- **What you need to do**:
For the listing below, report all lines that hold the word "oxopentanoate".

- **Dataset extract**:
Pathway figure: Signal transduction pathway like mitogen-activated protein kinase/extracellular signal-regulated kinases signaling pathway
Paper: Novel Drugs and Combination Therapies for the Treatment of Metastatic Melanoma. Adarsh Vennepureddy, et al. J Clin Med Res. 2016 Feb;8(2):63-75. PMC4701060, F1
Text mining of the figure suggests these Homo sapiens genes: FYN, GRB2, SRC, APC, CTNNB1, STAT3, FOS, JUN, CDK4, CDK2, MDM2, FADD, BAD, BAX, TNF, SMO

Caption: Overview of the signal transduction pathway like mitogen-activated protein kinase/extracellular signal-regulated kinases signaling pathway.
18. isopentenyl-diphosphate D-isomerase, EC 5.3.3.2
   Isopentenyl diphosphate <-> Dimethylallyl diphosphate  (cytosol)
   Genes: idi

19. 1-hydroxy-2-methyl-2-(E)-butenyl 4-diphosphate reductase (ipdp), EC 1.17.1.2
   1-hydroxy-2-methyl-2-(E)-butenyl 4-diphosphate + H+ + NADH -> H2O + Isopentenyl diphosphate + NAD+  (cytosol)
   Genes: CGL_RS05120

20. gamma-glutamylcysteine synthetase, EC 6.3.2.2
   ATP + L-Cysteine + L-Glutamate -> ADP + Gamma-L-Glutamyl-L-cysteine + H+ + Phosphate  (cytosol)
   Genes: CGL_RS13640

21. O-Phospho-4-hydroxy-L-threonine:2-oxoglutarate aminotransferase, EC 2.6.1.52
   L-Glutamate + 2-Oxo-3-hydroxy-4-phosphobutanoate <-> 2-Oxoglutarate + O-Phospho-4-hydroxy-L-threonine  (cytosol)
   Genes: serC

22. 2-succinyl-5-enolpyruvyl-6-hydroxy-3-cyclohexene-1-carboxylate synthase, EC 2.2.1.9
   2-Oxoglutarate + H+ + Isochorismate -> 2-succinyl-5-enolpyruvyl-6-hydroxy-3-cyclohexene-1-carboxylate + CO2  (cytosol)
   Genes: menD

23. glutamyl-tRNA synthetase, EC 6.1.1.17
   ATP + L-Glutamate + tRNA (Glu) -> AMP + L-Glutamyl-tRNA(Glu) + Diphosphate  (cytosol)
   Genes: (gluQRS and Cgl1293) or cgtRNA_3556 or cgtRNA_3557 or cgtRNA_3584

24. glutamyl-tRNA reductase, EC 1.2.1.70
   L-Glutamyl-tRNA(Glu) + H+ + NADPH -> L-Glutamate 1-semialdehyde + NADP+ + tRNA (Glu)  (cytosol)
   Genes: CGL_RS01805

25. glutamate-1-semialdehyde aminotransferase, EC 5.4.3.8
   L-Glutamate 1-semialdehyde <-> 5-Amino-4-oxopentanoate  (cytosol)
   Genes: hemL

26. porphobilinogen synthase, EC 4.2.1.24
   2 5-Amino-4-oxopentanoate -> 2 H2O + H+ + Porphobilinogen  (cytosol)
   Genes: hemB

27. hydroxymethylbilane synthase, EC 2.5.1.61
   H2O + 4 Porphobilinogen -> Hydroxymethylbilane + 4 Ammonium  (cytosol)
   Genes: hemC

28. uroporphyrinogen-III synthase, EC 4.2.1.75
   Hydroxymethylbilane -> H2O + Uroporphyrinogen III  (cytosol)
   Genes: Cgl0429

29. uroporphyrinogen methyltransferase, EC 2.1.1.107
   2 S-Adenosyl-L-methionine + Uroporphyrinogen III -> 2 S-Adenosyl-L-homocysteine + dihydrosirohydrochlorin（precorrin 2） + H+  (cytosol)
   Genes: Cgl0429 or cobA

30. uroporphyrinogen decarboxylase (uroporphyrinogen III), EC 4.1.1.37
   4 H+ + Uroporphyrinogen III -> 4 CO2 + Coproporphyrinogen III  (cytosol)
   Genes: hemE

31. coproporphyrinogen oxidase (O2 required), EC 1.3.3.3
   Coproporphyrinogen III + 2 H+ + O2 -> 2 CO2 + 2 H2O + Protoporphyrinogen IX  (cytosol)

32. protoporphyrinogen oxidase (aerobic), EC 1.3.3.4
   1.5 O2 + Protoporphyrinogen IX -> 3 H2O + Protoporphyrin  (cytosol)
   Genes: CGL_RS02220

33. Ferrochelatase, EC 4.99.1.1
   Fe2+ + Protoporphyrin -> 2 H+ + Protoheme  (cytosol)
   Genes: CGL_RS07705 and CGL_RS12960

34. protoporphyrinogen oxidase (anaerobic), EC 1.3.3.4
   3 Fumarate + Protoporphyrinogen IX -> Protoporphyrin + 3 Succinate  (cytosol)
   Genes: CGL_RS02220

35. Oxygen Independent coproporphyrinogen-III oxidase, EC 1.3.99.22
   2 S-Adenosyl-L-methionine + Coproporphyrinogen III -> 2 CO2 + 2 5'-Deoxyadenosine + 2 L-Methionine + Protoporphyrinogen IX  (cytosol)
   Genes: Cgl2292

36. Adenosyl cobinamide kinase, EC 2.7.1.156
   Adenosyl cobinamide + ATP -> Adenosyl cobinamide phosphate + ADP + H+  (cytosol)
   Genes: CGL_RS10915

37. Adenosyl cobinamide phosphate guanyltransferase, EC 2.7.7.62
   Adenosyl cobinamide phosphate + GTP + H+ -> Adenosine-GDP-cobinamide + Diphosphate  (cytosol)
   Genes: CGL_RS10915

38. Adenosylcobalamin 5'-phosphate synthase, EC 2.7.8.26
   Adenosine-GDP-cobinamide + N1-(alpha-D-ribosyl)-5,6-dimethylbenzimidazole -> Adenosylcobalamin + GMP + H+  (cytosol)
   Genes: CGL_RS10925

39. adenosylmethionine-8-amino-7-oxononanoate transaminase, EC 2.6.1.62
   8-Amino-7-oxononanoate + S-Adenosyl-L-methionine <-> S-Adenosyl-4-methylthio-2-oxobutanoate + 7,8-Diaminononanoate  (cytosol)
   Genes: CGL_RS12995

40. dethiobiotin synthase, EC 6.3.3.3
   ATP + CO2 + 7,8-Diaminononanoate -> ADP + Dethiobiotin + 3 H+ + Phosphate  (cytosol)
   Genes: bioD

41. Biotin synthase, EC 2.8.1.6
   S-Adenosyl-L-methionine + Dethiobiotin + Sulfur -> Biotin + 5'-Deoxyadenosine + H+ + L-Methionine  (cytosol)
   Genes: bioB

42. S-adenosylmethione:2-demthylmenaquinole methyltransferase (menaquinone 8), EC 2.1.1.163
   2-Demethylmenaquinol 8 + S-Adenosyl-L-methionine -> S-Adenosyl-L-homocysteine + H+ + Menaquinol 8  (cytosol)
   Genes: CGL_RS02390

43. 4-amino-2-methyl-5-phosphomethylpyrimidine synthetase, EC 4.1.99.17
   5-amino-1-(5-phospho-D-ribosyl)imidazole + H2O + NAD+ -> 4-Amino-2-methyl-5-phosphomethylpyrimidine + 2 Formate + 3 H+ + NADH  (cytosol)
   Genes: thiC

44. phosphomethylpyrimidine kinase, EC 2.7.4.7
   4-Amino-2-methyl-5-phosphomethylpyrimidine + ATP -> 2-Methyl-4-amino-5-hydroxymethylpyrimidine diphosphate + ADP  (cytosol)
   Genes: CGL_RS07320

45. 2-Methyl-4-amino-5-hydroxymethylpyrimidine diphosphatase, EC 3.6.1.-
   2-Methyl-4-amino-5-hydroxymethylpyrimidine diphosphate + H2O -> 4-Amino-2-methyl-5-phosphomethylpyrimidine + H+ + Phosphate  (cytosol)
   Genes: CGL_RS05860

46. thiamine-phosphate diphosphorylase, EC 2.5.1.3
   2-Methyl-4-amino-5-hydroxymethylpyrimidine diphosphate + 4-Methyl-5-(2-phosphoethyl)-thiazole + H+ -> Diphosphate + Thiamin monophosphate  (cytosol)
   Genes: CGL_RS07320 or CGL_RS10130 or CGL_RS00535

- **Your response**:
   L-Glutamate 1-semialdehyde <-> 5-Amino-4-oxopentanoate  (cytosol)
   2 5-Amino-4-oxopentanoate -> 2 H2O + H+ + Porphobilinogen  (cytosol)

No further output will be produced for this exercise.